Setting up for the live auction, always held the first Saturday of June, begins at 2 p.m. the previous Monday. This year, it fell on Memorial Day.
First, the large auction tent is laid out, staked and heavy equipment is used to raise the 80-foot-high tentpoles. Crews from Bright Event Rentals take about eight hours putting up the tent, and after that, crews put in the infrastructure – stages, lights, audio — starting on Tuesday and finishing by mid-morning Friday.
“While the auction tent is being installed and set up, we add décor elements,” King said, including “staging, risers that people sit on, all the tables, chairs, linens, glassware, serviceware and table signs.”
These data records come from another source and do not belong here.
# Secondary metabolism > terpenoids > methylerythritol phosphate (MEP) pathway > 4-diphosphocytidyl-2-C-methyl-D-erythritol synthase

Organism: Calamus simplicifolius
Source: MapMan bin assignment (PLAZA 5.0)

Genes assigned to this bin (1):
- CALSI_Maker00024426

Identifier: 9.1.2.4
Parent terms: is a Secondary metabolism > terpenoids > methylerythritol phosphate (MEP) pathway
AGORA2 Dorea longicatena ERR1204063: Pentose and glucuronate interconversions
Organism: Dorea longicatena ERR1204063
3 reactions and 4 genes.

- L-arabinose <=> L-Ribulose in the cytosol. L-arabinose isomerase (EC 5.3.1.4), encoded by ERR1204063.contigs.RAST.CDS.1571.
- L-Ribulose 5-phosphate <=> D-xylulose 5-phosphate(2-) in the cytosol. L-ribulose-phosphate 4-epimerase (EC 5.1.3.4), encoded by ERR1204063.contigs.RAST.CDS.2509 or ERR1204063.contigs.RAST.CDS.1573 or ERR1204063.contigs.RAST.CDS.1117.
- aldehydo-D-xylose <=> D-xylulose in the cytosol. xylose isomerase (EC 5.3.1.5), no gene assigned.
Ethanolamine degradation in Donghicola eburneus

Class: Amine and polyamine degradation. Proteins placed by automatic annotation (unreviewed entries).

Member: ethanolamine ammonia-lyase (EC 4.3.1.7). Genes: eutB (KARMA_0302, A0A1M4MV56), eutC (KARMA_0301, A0A1M4MWK2)
  ethanolamine = acetaldehyde + NH4(+) [RHEA:15313]
# Integrated stress response (ISR) signaling pathway - Chryseotalea sp. WA131a
KEGG pathway chrw04156
Organism: Chryseotalea sp. WA131a (Prokaryotes > Bacteria > Bacteroidota > Chryseotalea)
Only part of this genome's gene assignments is listed here.
Class: Cellular Processes > Cell growth and death

[Genes]
dnaK (KA713_10860): molecular chaperone DnaK [K04043]
groL (KA713_03575): chaperonin GroEL [K04077; EC 5.6.1.7]
htpG (KA713_15195): molecular chaperone HtpG [K04079]
Threonine and Lysine Metabolism in Flavobacterium columnare ATCC 49512
Subsystem of EMBL GEMs Flavobacterium columnare ATCC 49512, a genome-scale metabolic model of Flavobacterium columnare ATCC 49512. It holds 11 reactions and 12 genes.
The model file names no subsystems; reactions are grouped by the subsystem or pathway that their identifiers have in BiGG, VMH, KEGG or MetaCyc.

reaction | equation | compartment | EC | gene rule | PMID
ASPK: Aspartate kinase | L-Aspartate + ATP <-> 4-Phospho-L-aspartate + ADP | cytosol | 2.7.2.4 | WP_014164915.1 or HUE53_RS05450 | -
ASAD: Aspartate-semialdehyde dehydrogenase | L-Aspartate 4-semialdehyde + Nicotinamide adenine dinucleotide phosphate + Phosphate <-> 4-Phospho-L-aspartate + H+ + Nicotinamide adenine dinucleotide phosphate - reduced | cytosol | 1.2.1.11 | WP_014164384.1 | -
ATHRDHr: L-allo-threonine dehydrogenase | L-Allo-threonine + Nicotinamide adenine dinucleotide phosphate <-> L-2-Amino-3-oxobutanoate + H+ + Nicotinamide adenine dinucleotide phosphate - reduced | cytosol | 1.1.1.381 | WP_014164303.1 | -
HSDy: Homoserine dehydrogenase (NADPH) | L-Homoserine + Nicotinamide adenine dinucleotide phosphate <-> L-Aspartate 4-semialdehyde + H+ + Nicotinamide adenine dinucleotide phosphate - reduced | cytosol | 1.1.1.3 | WP_014164915.1 | -
DHDPS: Dihydrodipicolinate synthase | L-Aspartate 4-semialdehyde + Pyruvate -> 2,3-Dihydrodipicolinate + H+ + 2 H2O | cytosol | - | dapA or HUE53_RS02785 | -
DHDPRy: Dihydrodipicolinate reductase (NADPH) | 2,3-Dihydrodipicolinate + H+ + Nicotinamide adenine dinucleotide phosphate - reduced -> Nicotinamide adenine dinucleotide phosphate + 2,3,4,5-Tetrahydrodipicolinate | cytosol | 1.3.1.26 | dapB | -
THDPS: Tetrahydrodipicolinate succinylase | H2O + Succinyl-CoA + 2,3,4,5-Tetrahydrodipicolinate -> Coenzyme A + N-Succinyl-2-L-amino-6-oxoheptanedioate | cytosol | 2.3.1.117 | WP_014165333.1 | -
SDPTA: Succinyldiaminopimelate transaminase | 2-Oxoglutarate + N-Succinyl-LL-2,6-diaminoheptanedioate <-> L-Glutamate + N-Succinyl-2-L-amino-6-oxoheptanedioate | cytosol | 2.6.1.17 | - | -
SDPDS: Succinyl-diaminopimelate desuccinylase | H2O + N-Succinyl-LL-2,6-diaminoheptanedioate -> LL-2,6-Diaminoheptanedioate + Succinate | cytosol | 3.5.1.18 | WP_014165814.1 | -
DAPE: Diaminopimelate epimerase | LL-2,6-Diaminoheptanedioate <-> Meso-2,6-Diaminoheptanedioate | cytosol | 5.1.1.7 | dapF | -
DAPDC: Diaminopimelate decarboxylase | Meso-2,6-Diaminoheptanedioate + H+ -> CO2 + L-Lysine | cytosol | 4.1.1.20 | HUE53_RS00430 or lysA | -

Genes: WP_014164384.1, WP_014164915.1, HUE53_RS05450, WP_014164303.1, HUE53_RS00430, lysA, dapF, dapB, dapA, HUE53_RS02785, WP_014165814.1, WP_014165333.1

Additionally, on the Meadowood property, crews are also building two complete full kitchens, one that is exclusively used for the dinner service. The other is used for the live lot display food and auction tent bites, King added. “It takes infrastructure to cook a thousand portions of anything and we do it three times. We need a complete kitchen for that.”
Also constructed is a stage, complete with sound. “On top of all that, we have to bring in our own generators, all of our HVAC since the main tent is air-conditioned, all of the audio, the lighting and production needs power as well. We bring in 15 full-sized 300 kilowatt generators to run the event as a whole,” King said.
“I could power St. Helena for a week with the generators I have on the golf course,” he added, because, they also include 20-foot refrigerator boxes for storing wine, ice and water. “We build a city and we do it in five days,” King said.
Saturday’s guest list includes 900 people, including vintners. Additionally, there are 50 to 60 culinary staff, probably 100 service staff and another 300 volunteers throughout the day.
Saturday’s event is from 2 to 9 p.m., but volunteer shifts are staggered, starting at 9 a.m. and continuing until midnight.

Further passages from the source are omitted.